Lower nurse-to-patient ratio saves lives

"These results are all the more relevant in the context of COVID-19, which has pushed an already strained and burned-out hospital nurse workforce to the brink," says Matthew McHugh. (Credit: Getty Images)

Establishing minimum nurse-to-patient staffing ratios in hospitals can save lives, prevent readmissions, shorten hospital stays, and reduce costs, a new study finds.

Researchers evaluated legislation enacted in 2016 in Queensland, Australia as a safety measure that limited the average number of patients per nurse to four, similar to pending legislation in New York and Illinois.

“The positive results in Queensland should inform policies in the US and elsewhere,” says lead author Matthew McHugh, chair for nursing education and director of the Center for Health Outcomes and Policy Research at the University of Pennsylvania School of Nursing.

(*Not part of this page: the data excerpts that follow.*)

[Further reactions]
  S-Adenosylmethioninamine => 5'-Methylthioadenosine. S-Adenosylmethioninamine + Putrescine <=> 5'-Methylthioadenosine + Spermidine (R01920, EC 2.5.1.16). Catalysed by spermidine synthase: Geob_0059.
  5'-Methylthioadenosine => 5-Methylthio-D-ribose. 5'-Methylthioadenosine + H2O <=> Adenine + 5-Methylthio-D-ribose (R01401, EC 3.2.2.9). Catalysed by adenosylhomocysteine nucleosidase: Geob_2288.
  5'-Methylthioadenosine => S-Methyl-5-thio-D-ribose 1-phosphate. 5'-Methylthioadenosine + Orthophosphate <=> Adenine + S-Methyl-5-thio-D-ribose 1-phosphate (R01402, EC 2.4.2.28). Catalysed by 5'-methylthioadenosine phosphorylase: mtaP (Geob_3544); purine-nucleoside/S-methyl-5'-thioadenosine phosphorylase / adenosine deaminase: Geob_1028.
  S-Methyl-5-thio-D-ribose 1-phosphate <=> S-Methyl-5-thio-D-ribulose 1-phosphate (R04420, EC 5.3.1.23). Catalysed by methylthioribose-1-phosphate isomerase: mtnA (Geob_0383).
  Methanethiol => L-Methionine. O-Acetyl-L-homoserine + Methanethiol <=> L-Methionine + Acetate (R00651, EC 2.5.1.49). Catalysed by O-acetylhomoserine (thiol)-lyase: metY-4 (Geob_2499), metY-3 (Geob_0796), metY-1 (Geob_1890), metY-2 (Geob_2488).
  S-Adenosyl-L-methionine => N-Acyl-L-homoserine lactone + 5'-Methylthioadenosine. Acyl-[acyl-carrier protein] + S-Adenosyl-L-methionine <=> Acyl-carrier protein + 5'-Methylthioadenosine + N-Acyl-L-homoserine lactone (R08940, EC 2.3.1.184). Catalysed by acyl homoserine lactone synthase: Geob_2417.
  L-Homoserine => O-Acetyl-L-homoserine. Acetyl-CoA + L-Homoserine <=> CoA + O-Acetyl-L-homoserine (R01776, EC 2.3.1.31). Catalysed by homoserine O-acetyltransferase/O-succinyltransferase: metX.
  O-Acetyl-L-homoserine => L-Homocysteine. O-Acetyl-L-homoserine + Hydrogen sulfide <=> L-Homocysteine + Acetate (R01287, EC 2.5.1.49). Catalysed by O-acetylhomoserine (thiol)-lyase: metY-4, metY-3, metY-1, metY-2.
  O-Acetyl-L-homoserine => L-Homocysteine. O-Acetyl-L-homoserine + Thiosulfate + Thioredoxin + H+ <=> L-Homocysteine + Sulfite + Thioredoxin disulfide + Acetate (R02026). Catalysed by cystathionine gamma-synthase: metC-1; O-acetylhomoserine (thiol)-lyase: metY-4, metY-3, metY-1, metY-2.
  O-Acetyl-L-homoserine => L-Cystathionine. O-Acetyl-L-homoserine + L-Cysteine <=> L-Cystathionine + Acetate (R03217, EC 2.5.1.48). Catalysed by cystathionine gamma-synthase: metC-1.
  O-Succinyl-L-homoserine => 2-Oxobutanoate. O-Succinyl-L-homoserine + H2O <=> 2-Oxobutanoate + Succinate + Ammonia (R00999, EC 2.5.1.48). Catalysed by cystathionine gamma-synthase: metC-1.
  2-Oxobutanoate <=> (S)-2-Aminobutanoate. (S)-2-Aminobutanoate + 2-Oxoglutarate <=> 2-Oxobutanoate + L-Glutamate (R10991, EC 2.6.1.42). Catalysed by branched-chain amino acid aminotransferase: ilvE (Geob_0794).
  O-Succinyl-L-homoserine => L-Homocysteine. O-Succinyl-L-homoserine + Hydrogen sulfide <=> L-Homocysteine + Succinate (R01288, EC 2.5.1.48). Catalysed by cystathionine gamma-synthase: metC-1.
  L-Cysteine <=> Pyruvate. L-Cysteine + H2O <=> Hydrogen sulfide + Pyruvate + Ammonia (R00782, EC 4.4.1.13). Catalysed by cysteine-S-conjugate beta-lyase: metC-2; cysteine-S-conjugate beta-lyase: Geob_2506.
  3-Sulfino-L-alanine => 3-Sulfinylpyruvate. 3-Sulfino-L-alanine + 2-Oxoglutarate <=> 3-Sulfinylpyruvate + L-Glutamate (R02619, EC 2.6.1.1). Catalysed by aspartate aminotransferase: Geob_1822.
  Mercaptopyruvate => 3-Mercaptolactate. 3-Mercaptolactate + NAD+ <=> Mercaptopyruvate + NADH + H+ (R03104, EC 1.1.1.27). Catalysed by L-lactate dehydrogenase: Geob_0424.
  Mercaptopyruvate => Pyruvate. Mercaptopyruvate + Thioredoxin <=> Hydrogen sulfide + Pyruvate + Thioredoxin disulfide (R03105, EC 2.8.1.2). Catalysed by thiosulfate/3-mercaptopyruvate sulfurtransferase: Geob_1336.
  L-Cysteine <=> Mercaptopyruvate. L-Cysteine + 2-Oxoglutarate <=> Mercaptopyruvate + Glutamate (R00896, EC 2.6.1.1). Catalysed by aspartate aminotransferase: Geob_1822.
  L-Cysteate <=> 3-Sulfopyruvate. L-Cysteate + 2-Oxoglutarate <=> 3-Sulfopyruvate + L-Glutamate (R02433, EC 2.6.1.1). Catalysed by aspartate aminotransferase: Geob_1822.
  L-Cystine => Thiocysteine. L-Cystine + H2O <=> Pyruvate + Ammonia + Thiocysteine (R02408, EC 4.4.1.13). Catalysed by cysteine-S-conjugate beta-lyase: metC-2; cysteine-S-conjugate beta-lyase: Geob_2506.
  3-Phosphonooxypyruvate <=> 3-Phospho-D-glycerate. 3-Phospho-D-glycerate + NAD+ <=> 3-Phosphonooxypyruvate + NADH + H+ (R01513, EC 1.1.1.95). Catalysed by D-3-phosphoglycerate dehydrogenase / 2-oxoglutarate reductase: serA (Geob_3435).
  O-Phospho-L-serine => L-Cysteine. O-Phospho-L-serine + Hydrogen sulfide <=> L-Cysteine + Orthophosphate (R07274, EC 2.5.1.47). Catalysed by cysteine synthase: cysK-1, cysK-2, cysK-3.
  (2R)-3-Sulfolactate <=> 3-Sulfopyruvate. (2R)-3-Sulfolactate + NAD+ <=> 3-Sulfopyruvate + NADH + H+ (R07136, EC 1.1.1.37). Catalysed by malate dehydrogenase: mdh (Geob_2664).

[Compounds on the map]
S-Adenosyl-L-methionine; S-Adenosyl-L-homocysteine; Pyruvate; L-Alanine; L-Aspartate; Glutathione; Sulfate; L-Serine; L-Methionine; Sulfite; L-Cysteine; 2-Oxobutanoate; L-Homocysteine; 5'-Methylthioadenosine; 3-Phospho-D-glycerate; L-Homoserine; Hydrogen sulfide; Methanethiol; L-Aspartate 4-semialdehyde; L-Cystine; L-Cysteate; 3-Sulfino-L-alanine; D-Cysteine; Mercaptopyruvate; O-Acetyl-L-serine; O-Phospho-L-serine; O-Acetyl-L-homoserine; O-Phospho-L-homoserine; O-Succinyl-L-homoserine; S-Adenosylmethioninamine; 4-Methylthio-2-oxobutanoic acid; 1-Aminocyclopropane-1-carboxylate; L-Homocystine; Thiocysteine; Dehydroalanine; L-Cystathionine; (S)-2-Aminobutanoate; L-Methionine S-oxide; 4-Phospho-L-aspartate; 5-Methylthio-D-ribose; N-Formylmethionine; 3-Phosphonooxypyruvate; S-Inosyl-L-homocysteine; S-Ribosyl-L-homocysteine; S-Methyl-5-thio-D-ribose 1-phosphate; S-Methyl-5-thio-D-ribulose 1-phosphate; Nicotianamine; Aminoacyl-L-methionine; S-Glutathionyl-L-cysteine; 3-Sulfinylpyruvate; 3-Sulfopyruvate; 3-Mercaptolactate; S-Sulfo-L-cysteine; Ethylene; 3-(Methylthio)propanoate; Sulfur dioxide; 1-Deoxy-D-xylulose 5-phosphate; HSO3-; (S)-3-Sulfolactate; (2R)-3-Sulfolactate; 1,2-Dihydroxy-5-(methylthio)pent-1-en-3-one; 2,3-Diketo-5-methylthiopentyl-1-phosphate; 2-Hydroxy-3-keto-5-methylthiopentenyl-1-phosphate; N-Acyl-L-homoserine lactone; 5'-S-Methyl-5'-thioinosine; gamma-L-Glutamyl-L-2-aminobutyrate; Ophthalmate; S-Methyl-1-thio-D-xylulose 5-phosphate

[Modules complete in this genome]
  Cysteine biosynthesis, serine => cysteine (M00021)
  Methionine biosynthesis, aspartate => homoserine => methionine (M00017)

[Related pathways]
  Glycolysis / Gluconeogenesis; Alanine, aspartate and glutamate metabolism; Glycine, serine and threonine metabolism; Valine, leucine and isoleucine biosynthesis; Taurine and hypotaurine metabolism; Glutathione metabolism; Pyruvate metabolism; Propanoate metabolism; Pantothenate and CoA biosynthesis; Terpenoid backbone biosynthesis; Sulfur metabolism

The researchers collected extensive data before and after the legislation from about 17,000 nurses and analyzed outcomes for more than 400,000 patients.

Their findings include:

  • There was a clear need for a safe hospital nurse staffing standard. Before the policy was in place, nurse staffing levels varied significantly across Queensland hospitals. In some facilities, nurses cared for as few as three patients on adult medical and surgical wards, while nurses at other facilities were responsible for as many as 10 patients each.
  • The policy led to better nurse staffing in the intervention hospitals. While staffing levels remained the same before and after the policy in comparison hospitals, the medical-surgical nurses at the intervention hospitals saw average reductions in their workload of nearly one patient per nurse, with some having three fewer assigned patients after policy implementation.
  • The staffing improvements stimulated by the policy led to better outcomes for patients. The researchers estimated that intervention hospitals had 145 fewer deaths, 255 fewer readmissions, and 29,222 fewer hospital days than if they had not implemented the policy.
  • The policy yielded a good return on investment for the public. In addition to better quality of care and patient outcomes, the savings due to fewer readmissions and shorter lengths of stay in hospitals was about $70 million (AUD—about $54 million US), more than twice the cost of the additional nurse staffing.

The findings are consistent with a substantial body of evidence on the positive effects on patient outcomes when nurses have a reasonable number of patients in their care. There is similarly strong evidence that when staffing levels improve, nurses experience less burnout and job dissatisfaction, key drivers to costly turnover and result in nurses leaving their careers at the bedside.

“These results are all the more relevant in the context of COVID-19, which has pushed an already strained and burned-out hospital nurse workforce to the brink. Minimum safeguards to ensure that there are enough nurses to provide high-quality care to every patient is a simple but effective public safety measure,” says McHugh, also a senior fellow at the Leonard Davis Institute of Health Economics.

“This research is a clear example of good public health policy in Queensland being derived from evidence-based research,” adds Patsy Yates, faculty of health executive dean and professor at Queensland University of Technology School of Nursing. “The result benefits the health system, nurses, patients, and the public at large.”

The paper appears in The Lancet. Queensland Health, the National Institute of Nursing Research/National Institutes of Health, and the Leonard Davis Institute of Health Economics at the University of Pennsylvania funded the work.